Nach dem Abriß, den Zotenberg aus Gallands Tagebüchern als Anhang zu Alā ed-Dîn und die Wunderlampe herausgab.

Ich vernahm, o glückseliger König, daß in alten Zeiten und längstentschwundenen Tagen ein Sultan zu Samarkand in Adschamland lebte, welcher drei Söhne hatte. Als derselbe hochbetagt war, rief er seine Söhne zu sich und drückte ihnen seine Freude darüber aus ihnen mitteilen zu können, wie sehr er sie liebte; dann sagte er ihnen, er ließe ihnen die Wahl sich zu wünschen, was sie nur wollten; sie hätten nur ihre Wünsche zu äußern, und er wäre bereit ihnen dieselben zu erfüllen; jedoch allein unter der Bedingung, daß er den ältesten zuerst zufrieden stellte, und hernach die beiden jüngern, einen jeden der Reihe nach.

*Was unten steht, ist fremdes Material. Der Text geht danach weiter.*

Organism: Homo sapiens
Source: TFLink, small- and large-scale evidence (part 1 of 4)

Targets (12792):
A2M, AAAS, AADAT, AAK1, AAMDC, AAMP, AANAT, AAR2, AARD, AARS1, AARS2, AARSD1, AASDH, AASDHPPT, AASS, AATF, ABCA1, ABCA10, ABCA2, ABCA3, ABCA4, ABCA5, ABCA6, ABCA7, ABCA8,
ABCA9, ABCB1, ABCB10, ABCB6, ABCB8, ABCB9, ABCC1, ABCC10, ABCC3, ABCC4, ABCC5, ABCC9, ABCD1, ABCD2, ABCD3, ABCD4, ABCF1, ABCF2, ABCF3, ABCG1, ABCG2, ABHD1, ABHD11, ABHD12, ABHD13,
ABHD14A, ABHD14A-ACY1, ABHD14B, ABHD15, ABHD16A, ABHD17A, ABHD17B, ABHD17C, ABHD18, ABHD2, ABHD3, ABHD4, ABHD5, ABHD6, ABHD8, ABI1, ABI2, ABI3, ABI3BP, ABITRAM, ABL1, ABL2, ABLIM1, ABLIM2, ABLIM3,
ABR, ABRACL, ABRAXAS1, ABRAXAS2, ABT1, ABTB1, ABTB2, ABTB3, ACAA1, ACAA2, ACACA, ACAD10, ACAD11, ACAD8, ACAD9, ACADL, ACADM, ACADS, ACADSB, ACADVL, ACAN, ACAP1, ACAP2, ACAP3, ACAT1,
ACAT2, ACBD4, ACBD5, ACBD6, ACBD7, ACCS, ACD, ACE, ACER2, ACHE, ACIN1, ACKR2, ACLY, ACO1, ACO2, ACOT11, ACOT12, ACOT13, ACOT7, ACOT8, ACOT9, ACOX2, ACOX3, ACOXL, ACP1,
ACP2, ACP3, ACP5, ACRBP, ACSBG1, ACSF2, ACSF3, ACSL1, ACSL3, ACSL4, ACSL6, ACSM3, ACSS1, ACSS2, ACTA1, ACTA2, ACTB, ACTG1, ACTL6A, ACTMAP, ACTN1, ACTN3, ACTN4, ACTR10, ACTR1A,
ACTR2, ACTR3, ACTR5, ACTR6, ACTR8, ACTRT3, ACVR1, ACVR1B, ACVR1C, ACVR2A, ACVR2B, ACVRL1, ACY1, ACYP2, ADA2, ADAD1, ADAM10, ADAM12, ADAM15, ADAM17, ADAM19, ADAM22, ADAM28, ADAM8, ADAM9,
ADAMTS1, ADAMTS10, ADAMTS14, ADAMTS15, ADAMTS18, ADAMTS19, ADAMTS2, ADAMTS3, ADAMTS6, ADAMTS7, ADAMTSL1, ADAMTSL4, ADAMTSL5, ADAP1, ADAP2, ADAR, ADARB1, ADARB2, ADAT1, ADAT2, ADAT3, ADCK1, ADCK5, ADCY1, ADCY10,
ADCY2, ADCY3, ADCY4, ADCY5, ADCY6, ADCY7, ADCY8, ADCY9, ADCYAP1, ADD1, ADD2, ADD3, ADGB, ADGRA2, ADGRB1, ADGRB2, ADGRB3, ADGRD1, ADGRD2, ADGRE2, ADGRE3, ADGRE5, ADGRF3, ADGRF4, ADGRG1,
ADGRG3, ADGRG5, ADGRG7, ADGRL1, ADGRL2, ADGRL4, ADGRV1, ADH5, ADH7, ADHFE1, ADIPOR1, ADIPOR2, ADISSP, ADK, ADM, ADM2, ADM5, ADNP, ADNP2, ADO, ADORA1, ADORA2A, ADORA3, ADPGK, ADPRH,
ADPRM, ADPRS, ADRA1A, ADRA1B, ADRA1D, ADRA2A, ADRA2B, ADRA2C, ADRM1, ADSL, ADSS1, ADSS2, ADTRP, AEBP1, AEBP2, AFAP1, AFAP1L1, AFDN, AFF1, AFF2, AFF3, AFF4, AFG1L, AFG2A, AFG2B,
AFG3L2, AFMID, AFTPH, AGA, AGAP1, AGAP2, AGAP3, AGBL3, AGBL5, AGFG1, AGFG2, AGK, AGL, AGO1, AGO2, AGO3, AGPAT1, AGPAT2, AGPAT3, AGPAT5, AGPS, AGRN, AGRP, AGT, AGTPBP1,
AHCTF1, AHCY, AHCYL1, AHCYL2, AHDC1, AHI1, AHNAK, AHR, AHRR, AHSA1, AHSA2P, AIDA, AIF1, AIF1L, AIFM1, AIFM3, AIG1, AIM2, AIMP2, AIP, AIRIM, AJM1, AJUBA, AK1, AK2,
AK3, AK4, AK5, AK6, AK7, AK8, AK9, AKAIN1, AKAP1, AKAP10, AKAP11, AKAP12, AKAP13, AKAP17A, AKAP19, AKAP3, AKAP5, AKAP6, AKAP7, AKAP8, AKAP8L, AKAP9, AKIP1, AKIRIN1, AKIRIN2,
AKNA, AKNAD1, AKR1A1, AKR1B1, AKR1C3, AKR1D1, AKR1E2, AKR7A2, AKR7L, AKT1, AKT1S1, AKT2, AKT3, AKTIP, ALAD, ALAS1, ALCAM, ALDH16A1, ALDH18A1, ALDH1A1, ALDH1A2, ALDH1B1, ALDH1L1, ALDH3A1, ALDH3A2,
ALDH3B1, ALDH3B2, ALDH4A1, ALDH5A1, ALDH6A1, ALDH7A1, ALDH9A1, ALDOA, ALG1, ALG10, ALG10B, ALG11, ALG12, ALG13, ALG14, ALG1L2, ALG2, ALG3, ALG5, ALG8, ALG9, ALK, ALKAL1, ALKBH1, ALKBH2,
ALKBH3, ALKBH4, ALKBH5, ALKBH7, ALKBH8, ALMS1, ALOX12B, ALOX15, ALOX5AP, ALOXE3, ALPK1, ALPK2, ALPP, ALS2, ALYREF, AMACR, AMBRA1, AMD1, AMDHD1, AMER1, AMFR, AMIGO1, AMIGO2, AMIGO3, AMMECR1,
AMMECR1L, AMN, AMN1, AMOT, AMOTL2, AMPD2, AMPD3, AMZ2, ANAPC1, ANAPC11, ANAPC13, ANAPC15, ANAPC16, ANAPC2, ANAPC5, ANAPC7, ANG, ANGEL1, ANGEL2, ANGPT1, ANGPT2, ANGPT4, ANGPTL1, ANGPTL2, ANHX,
ANK2, ANK3, ANKAR, ANKFY1, ANKH, ANKHD1, ANKHD1-EIF4EBP3, ANKIB1, ANKK1, ANKLE1, ANKLE2, ANKMY1, ANKMY2, ANKRD1, ANKRD10, ANKRD11, ANKRD12, ANKRD13A, ANKRD13B, ANKRD13C, ANKRD13C-DT, ANKRD13D, ANKRD16, ANKRD17, ANKRD18B,
ANKRD2, ANKRD22, ANKRD23, ANKRD24, ANKRD26, ANKRD27, ANKRD28, ANKRD29, ANKRD31, ANKRD33, ANKRD33B, ANKRD34A, ANKRD35, ANKRD36, ANKRD36B, ANKRD36C, ANKRD37, ANKRD39, ANKRD40, ANKRD42, ANKRD44, ANKRD46, ANKRD50, ANKRD52, ANKRD53,
ANKRD54, ANKRD55, ANKRD6, ANKRD60, ANKRD62, ANKRD63, ANKRD9, ANKS1A, ANKS1B, ANKS3, ANKS6, ANKUB1, ANKZF1, ANLN, ANO1, ANO10, ANO3, ANO4, ANO6, ANO7, ANO8, ANO9, ANP32A, ANP32B, ANP32E,
ANPEP, ANTKMT, ANTXR1, ANTXR2, ANTXRL, ANXA1, ANXA11, ANXA2, ANXA2R, ANXA3, ANXA4, ANXA5, ANXA6, ANXA7, ANXA9, AOAH, AOPEP, AOX1, AP1AR, AP1B1, AP1G1, AP1M1, AP1S2, AP1S3, AP2A1,
AP2A2, AP2B1, AP2M1, AP2S1, AP3B1, AP3B2, AP3D1, AP3M1, AP3M2, AP3S1, AP3S2, AP4B1, AP4E1, AP4M1, AP4S1, AP5B1, AP5M1, AP5S1, AP5Z1, APAF1, APBA1, APBA2, APBA3, APBB1, APBB1IP,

Der älteste, Namens Rostem, bat den Sultan, er möchte ihm einen Pavillon erbauen, der abwechselnd mit lauter goldnen und silbernen Steinen bedeckt wäre. Der Sultan 137 gab noch an demselben Tag Befehl hierzu, doch war der Pavillon noch nicht vollständig gedeckt, und es befand sich auch noch kein einziges Möbel darin, als der Prinz von seinem Vater dem Sultan die Erlaubnis erbat, in ihm schlafen zu dürfen. Der Sultan riet ihm davon ab, indem er sagte, er müsse ihn zunächst erst fertig bauen und einrichten; der Prinz war jedoch von so großer Ungeduld ergriffen, daß er sein Bett dorthin tragen ließ und sich niederlegte. Gegen Mitternacht, als er den Koran las, öffnete sich plötzlich der Boden, und er sah aus der Erde einen Dschinnī von entsetzlichem Aussehen hervorsteigen. Der Dschinnī, dessen Namen Morhagian war, sprach zu ihm: »Du bist ein Prinz, aber wärest du auch ein Sultan, so würde ich mich für deine Kühnheit an dir rächen, daß du diesen Pavillon betratst, der gerade über dem Palast meiner ältesten Tochter erbaut ist.« Gleichzeitig ging er im Pavillon rings herum und schlug an seine Mauern, wodurch der ganze Pavillon in so feinen Staub verwandelt wurde, daß der Wind ihn aufhob und forttrug und nicht die geringste Spur von ihm übrigblieb. Der Prinz griff nach seinem Schwert und verfolgte den Dschinnī, der jedoch vor ihm floh und sich in eine Cisterne stürzte, in der er verschwand. Als der Prinz am folgenden Morgen vor dem Sultan erschien, war er verwirrt und niedergeschlagen, und der Sultan tadelte ihn wegen seiner Ungeduld und seines Ungehorsams.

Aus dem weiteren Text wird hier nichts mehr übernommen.